Sotomayor's Defense Of White Racist Speech Looms Large In Confirmation Battle

Sotomayor's Defense Of White Racist Speech Looms Large In Confirmation Battle

Of the thousands of cases decided by Judge Sonia Sotomayor, the one that could have the most influence on her confirmation for the Supreme Court involves the defense of New York City Police Department employee who was fired for distributing bigoted and racist material.

Sotomayor's opinion in the 2002 case of Pappas v. Giuliani does not seem like a judicial cause célèbre for progressives. But in the days since she was named Obama Supreme Court nominee, it has emerged as an effective counterweight to charges that she is a judicial activist bent on helping minorities like herself.

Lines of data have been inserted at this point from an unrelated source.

# FOXA3 (human)

Organism: Homo sapiens
Source: Enrichr library TRANSFAC and JASPAR PWMs
Set type: genes with a predicted binding motif of a transcription factor near the promoter
Resource: http://jaspar.genereg.net/html/DOWNLOAD/

Genes (207):
SEPTIN10, ABHD2, ABRAXAS2, ACCS, ACSS3, ADD3, ADRB3, ALOX5AP, ARHGAP17, ARHGAP28, ARLN, ASXL3, ATF7IP2, ATL1, ATP1A4, AZI2, BBS1, C6orf118, C9orf43, CACYBP, CALHM2, CARMIL1, CCDC88A, CCND3, CCNJ,
CCRL2, CD177, CDH12, CDYL, CFAP74, CHAC2, CLIC5, CNNM4, COMMD3, COMMD3-BMI1, COMT, COPG1, COXFA4L3, CPED1, CYP2C18, CYP3A4, CYP3A7, DACH1, DCP2, DDAH1, DDHD1, DEFB121, DIO1, DMXL1, DNAAF4,
EBF3, EDN3, EHHADH, EIF2S1, ENPP2, ERAP1, ERMAP, ETV5, EVA1B, FCAR, FGD1, FPR2, FRAT1, FTCD, FYN, GALP, GAS7, GBF1, GCG, GIGYF2, GINM1, GLA, GLUL, GNAI1, GPRASP1,
GPRASP2, GRB10, GRB2, GSTA4, H3-3B, H3C7, HBD, HDC, HMGCR, HOXA10, HSD3B1, IL1RN, IL33R, IMMT, IMPACT, IQCJ, IQCJ-SCHIP1, ITGAL, KALRN, KCND2, KCNJ15, KIAA1217, KIDINS220, KIFAP3, KLHDC1,
KLHL18, KRTAP24-1, KRTAP3-2, LCK, LDHA, LEKR1, LINC03122, LINC03124, LRRC46, MED1, MED10, MEGF10, MEN1, MIA2, MT4, MTMR1, MYLK3, NACA2, NCAPD3, NDE1, NLGN4X, NOLC1, NRG3, NXF2, NXF2B,
OAZ3, OR51D1, OSGIN2, OTOA, PAK4, PCDHGC3, PCSK1N, PDC, PDCD5, PI4KB, PLET1, PLN, PMAIP1, PPP1CB, PPP1CC, PPP1R10, PRLHR, PROK1, PRPF4, PRR14, PSMD8, RABL6, RAI14, RANBP3L, RAPGEF4,
RASGRP3, RAX, RGS8, RIC1, RMDN3, RPGRIP1L, RPL21, RPSA, RUNX1, SCARF2, SDSL, SERPINA6, SH2B1, SHLD2, SLC2A12, SLC35A2, SLC39A8, SLC61A1, SLCO1B1, SMAP1, SNX12, SPART, SPATA31F1, SPATA8, SPP2,
SRL, SSPN, TASOR2, TBCB, TEX44, TFB2M, TIPARP, TLE3, TLL1, TMED2, TRERF1, TRIM66, TRIT1, TRPM3, TSGA10IP, TTC19, UBALD2, UBE2Q2, UNKL, VPS8, VWA3B, ZC3H13, ZFP2, ZMYND11, ZNF354C,
ZNF383, ZNF438, ZNF585B, ZNF665, ZNF814, ZSCAN2, ZWINT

Those intimately involved in the case say that Sotomayor's dissent -- in which she defended the First Amendment rights of a employee who had distributed white supremacist material -- shows a type of jurisprudence diametrically at odds with the caricature painted by her conservative critics.

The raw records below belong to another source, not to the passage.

Organism: Saccharomyces cerevisiae S288C
Source: Gene Ontology annotations
Aspect: biological process
Evidence codes: IMP mutant phenotype

Genes annotated directly (1):
- XRN1 (chromatin-binding exonuclease XRN1): involved in, IMP PMID:30874502

GO term: nuclear-transcribed mRNA catabolic process, 5'-3' exonucleolytic nonsense-mediated decay
The chemical reactions and pathways resulting in the breakdown of the nuclear-transcribed mRNA transcript body of an mRNA in which an amino-acid codon has changed to a nonsense codon; occurs when the 5' end is not protected by a 5'-cap; degradation proceeds in the 5' to 3' direction.
Identifier: GO:0070479
Synonyms: 5'-3' NMD; 5'-3' nonsense-mediated decay; 5'-3' nonsense-mediated mRNA decay; nuclear-transcribed mRNA breakdown, 5'-3' exonucleolytic nonsense-mediated decay; nuclear-transcribed mRNA catabolism, 5'-3' exonucleolytic nonsense-mediated decay; nuclear-transcribed mRNA degradation, 5'-3' exonucleolytic nonsense-mediated decay
Parent terms: is a nuclear-transcribed mRNA catabolic process, nonsense-mediated decay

"It showed that she is not knee jerk when it comes to dealing with racial issues," said Chris Dunn, an attorney for the New York Civil Liberties Union who argued the defense. "That was the case in which she took the side of a person obviously engaging in racist conduct and recognized the important First Amendment interest that was represented. She respected that interest and stuck to it."

Thomas Pappas had worked in the New York City Police Department since January, 1982, primarily in the Management Information Systems Division. In August 1999, he was fired by then commissioner Howard Safir after it was discovered that he had mailed more than 200 pieces of racially insensitive and anti-Semitic material from his home to various political groups who had been soliciting him for donations. Among the more than 200 or so pieces of literature Pappas had sent out were pamphlets from the National Association for the Advancement of White People.

A member and chairman of the Populist Party of the Town of North Hempstead, whose platform included repealing the federal income tax and abolishing the IRS, Pappas sued Safir and New York City's Mayor Rudy Giuliani on grounds that they had violated his First Amendment rights. In October 2000, U.S. District Court Judge Naomi Reice Buchwald ruled that the NYPD had operated within the rule of law.

The case was appealed and in 2002 it found its way to the Second Circuit Court of Appeals. The three-judge panel, which included Sotomayor, considered two main components of the case: Whether Pappas's "speech" was of public concern and whether it had "interfered with" the NYPD's activities. Two of the three judges upheld the district court decision that it didn't matter that Pappas had sent these mailings anonymously from his private home. "Although Pappas tried to conceal his identity as speaker," they ruled, "he took the risk that the effort would fail."

While finding the speech "offensive, hateful and insulting," Sotomayor dissented. Her basis was the precedent established by Rankin v. McPherson, in which the Supreme Court held that a public employee in Texas who cheered the assassination attempt on Ronald Reagan in a conversation with a fellow worker had not interfered with the office's operations, because her job did not require public contact. But Sotomayor also did not shy away from the constitutional implications of the Pappas case.

"I of course do not dispute the majority's premise that a public employee's free speech interest is often subordinated to the effective functioning of a government employer," Sotomayor's dissent read. "I also agree that it is appropriate to consider the agency's mission in relation to the nature of the speech, and I appreciate the enormous importance of race relations to the operation of the NYPD. These facts alone, however, do not support the constitutionality of the NYPD's termination of Pappas. The well-established case law of the Supreme Court and this Court requires a more searching inquiry."

Seven years later, that opinion and those words in particular have struck observers as uniquely important aspects of Sotomayor's lengthy record. The political implications are obvious: A Latina judge accused of being a "reverse-racist" took the side of the white supremacist police officer at a time when the NYPD was widely resented and distrusted by New York's minority communities.

"Certainly during the Giuliani administration there were many instances where police officers engaged in racially insensitive conduct, at best, while on duty," said Dunn. "And so the easy thing for someone to do would be to say, 'let's fire someone for engaging in racially insensitive activity.' That would have been the easy out. It was certainly what people traditionally viewed as progressives were calling for. But she didn't accept that. She said that even though what this guy did may be racist, I will uphold his constitutional rights. And that is a position of principle."

Observers say Sotomayor's dissent also offers a vivid indication into what type of kind of judicial philosophy she will bring to the bench.

"What I found after looking at some of her statements is someone who I think takes the First Amendment extremely seriously," said Maria Blanco, Executive Director for the Chief Justice Earl Warren Institute at University of California, Berkeley. "She went with the facts. But what you see is she that she also put an extremely heavy burden of proof on a defendant who is trying to abridge privacy or First Amendment protections. That has not been the case with the Supreme Court in the past, though we have had some famous pro-First Amendment judges."

"I actually think that on these issues she may end up being a [Justice William] Brennan type," Blanco added. "That is just my instinct as a lawyer who has done constitutional law for many years."